Stored data:

outputA (diCenzo-GC/Tn-Core): Terpenoid backbone biosynthesis
Organism: an organism or community that the file does not name
12 reactions and 6 genes.
The model file names no subsystems; reactions are grouped by the subsystem or pathway that their identifiers have in BiGG, VMH, KEGG or MetaCyc.

reaction | equation | compartment | EC | gene rule | PMID
isopentenyl-diphosphate:NAD(P)+ oxidoreductase | H+ + NADPH + 1-Hydroxy-2-methyl-2-butenyl 4-diphosphate -> H2O + NADP + Isopentenyldiphosphate | cytosol | 1.17.1.2 | smc00016 | -
Geranyl-diphosphate:isopentenyl-diphosphate geranyltrans-transferase | Isopentenyldiphosphate + Geranyldiphosphate -> PPi + Farnesyldiphosphate | cytosol | 2.5.1.10 | smc03884 | -
Undecaprenyl diphosphate synthase | 8 Isopentenyldiphosphate + Farnesyldiphosphate -> 8 PPi + Bactoprenyl diphosphate | cytosol | 2.5.1.31 | smc02097 | -
Hexaprenyl-pyrophosphate-synthase | 3 Isopentenyldiphosphate + Farnesyldiphosphate -> 3 PPi + all-trans-Hexaprenyl diphosphate | cytosol | 2.5.1.83 | unknown gene | -
Dimethylallyl-diphosphate:isopentenyl-diphosphate | Isopentenyldiphosphate + DMAPP -> PPi + Geranyldiphosphate | cytosol | 2.5.1.1 | smc03884 | -
dimethyallyl diphosphate:NADP+ oxidoreductase | H+ + NADPH + 1-Hydroxy-2-methyl-2-butenyl 4-diphosphate -> H2O + NADP + DMAPP | cytosol | 1.17.1.2 | smc00016 | -
1-Deoxy-D-xylulose-5-phosphate isomeroreductase | NADP + 2-C-methyl-D-erythritol4-phosphate <-> H+ + NADPH + 1-deoxy-D-xylulose5-phosphate | cytosol | 1.1.1.267 | smc03105 | -
1-hydroxy-2-methyl-2-(E)-butenyl 4-diphosphate reductase (ipdp) | H+ + NADH + 1-Hydroxy-2-methyl-2-butenyl 4-diphosphate -> H2O + NAD + Isopentenyldiphosphate | cytosol | 1.17.1.2 | smc00016 | -
1-hydroxy-2-methyl-2-(E)-butenyl 4-diphosphate reductase (dmpp) | H+ + NADH + 1-Hydroxy-2-methyl-2-butenyl 4-diphosphate -> H2O + NAD + DMAPP | cytosol | 1.17.1.2 | smc00016 | -
CTP: 2-C-Methyl-D-erythritol 4-phosphate cytidylyltransferase | CTP + 2-C-methyl-D-erythritol4-phosphate <-> PPi + 4--cytidine5-diphospho-2-C-methyl-D-erythritol | cytosol | 2.7.7.60 | smc01040 | -
ATP: 4-(Cytidine 5'-diphospho)-2-C-methyl-D-erythritol | ATP + 4--cytidine5-diphospho-2-C-methyl-D-erythritol <-> ADP + 2-phospho-4--cytidine5-diphospho-2-C-methyl-D-erythritol | cytosol | 2.7.1.148 | smc00862 | -
2-Phospho-4-(cytidine 5'-diphospho)-2-C-methyl-D-erythritol | 2-phospho-4--cytidine5-diphospho-2-C-methyl-D-erythritol <-> 2-C-methyl-D-erythritol2-4-cyclodiphosphate + CMP | cytosol | 4.6.1.12 | smc01040 | -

- **Problem to solve**
Only lines with the word "file" are wanted; pull each of them from the records.

- **Response area**
Organism: an organism or community that the file does not name
The model file names no subsystems; reactions are grouped by the subsystem or pathway that their identifiers have in BiGG, VMH, KEGG or MetaCyc.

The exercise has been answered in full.